**Dataset records:**
——

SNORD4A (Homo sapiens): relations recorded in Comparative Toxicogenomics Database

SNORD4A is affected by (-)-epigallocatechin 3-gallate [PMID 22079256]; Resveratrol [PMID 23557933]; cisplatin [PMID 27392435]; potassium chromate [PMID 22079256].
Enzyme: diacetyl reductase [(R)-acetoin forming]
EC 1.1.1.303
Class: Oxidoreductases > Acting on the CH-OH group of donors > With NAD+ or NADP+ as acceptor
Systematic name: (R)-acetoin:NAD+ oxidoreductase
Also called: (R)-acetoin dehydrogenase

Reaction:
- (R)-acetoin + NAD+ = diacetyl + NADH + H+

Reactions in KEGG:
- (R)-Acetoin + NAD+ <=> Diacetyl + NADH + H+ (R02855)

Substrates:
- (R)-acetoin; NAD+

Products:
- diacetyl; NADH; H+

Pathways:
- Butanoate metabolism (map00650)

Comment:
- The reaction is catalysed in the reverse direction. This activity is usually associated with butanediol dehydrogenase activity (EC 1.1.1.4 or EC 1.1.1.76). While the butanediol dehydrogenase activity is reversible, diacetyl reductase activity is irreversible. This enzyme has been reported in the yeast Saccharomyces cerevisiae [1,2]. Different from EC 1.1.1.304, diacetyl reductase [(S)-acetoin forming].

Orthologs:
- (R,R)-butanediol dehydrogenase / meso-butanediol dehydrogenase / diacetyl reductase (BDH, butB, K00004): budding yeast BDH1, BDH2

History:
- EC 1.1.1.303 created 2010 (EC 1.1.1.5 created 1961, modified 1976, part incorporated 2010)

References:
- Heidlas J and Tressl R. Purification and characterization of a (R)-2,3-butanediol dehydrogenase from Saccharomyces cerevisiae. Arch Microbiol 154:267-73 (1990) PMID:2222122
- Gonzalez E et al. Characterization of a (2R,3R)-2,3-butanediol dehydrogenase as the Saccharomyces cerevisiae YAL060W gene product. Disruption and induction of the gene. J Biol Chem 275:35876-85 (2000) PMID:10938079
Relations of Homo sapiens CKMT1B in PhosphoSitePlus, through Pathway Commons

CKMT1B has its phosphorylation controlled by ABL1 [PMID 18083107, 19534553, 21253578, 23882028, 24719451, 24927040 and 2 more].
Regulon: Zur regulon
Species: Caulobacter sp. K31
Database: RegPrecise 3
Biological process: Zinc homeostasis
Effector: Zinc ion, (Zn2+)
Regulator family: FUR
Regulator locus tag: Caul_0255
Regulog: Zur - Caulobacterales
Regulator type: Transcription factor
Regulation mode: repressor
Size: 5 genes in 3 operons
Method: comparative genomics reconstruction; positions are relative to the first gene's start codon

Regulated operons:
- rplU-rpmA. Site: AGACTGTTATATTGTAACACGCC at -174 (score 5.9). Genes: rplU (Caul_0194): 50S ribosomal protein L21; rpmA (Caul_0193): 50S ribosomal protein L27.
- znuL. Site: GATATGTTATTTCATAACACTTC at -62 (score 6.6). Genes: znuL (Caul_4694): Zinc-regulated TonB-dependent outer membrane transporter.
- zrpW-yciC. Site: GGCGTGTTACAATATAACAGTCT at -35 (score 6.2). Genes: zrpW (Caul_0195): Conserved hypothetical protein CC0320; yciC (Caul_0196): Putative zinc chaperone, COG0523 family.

——

Would you please return every line in the listing where "score" shows up?

**Finished task:**
- rplU-rpmA. Site: AGACTGTTATATTGTAACACGCC at -174 (score 5.9). Genes: rplU (Caul_0194): 50S ribosomal protein L21; rpmA (Caul_0193): 50S ribosomal protein L27.
- znuL. Site: GATATGTTATTTCATAACACTTC at -62 (score 6.6). Genes: znuL (Caul_4694): Zinc-regulated TonB-dependent outer membrane transporter.
- zrpW-yciC. Site: GGCGTGTTACAATATAACAGTCT at -35 (score 6.2). Genes: zrpW (Caul_0195): Conserved hypothetical protein CC0320; yciC (Caul_0196): Putative zinc chaperone, COG0523 family.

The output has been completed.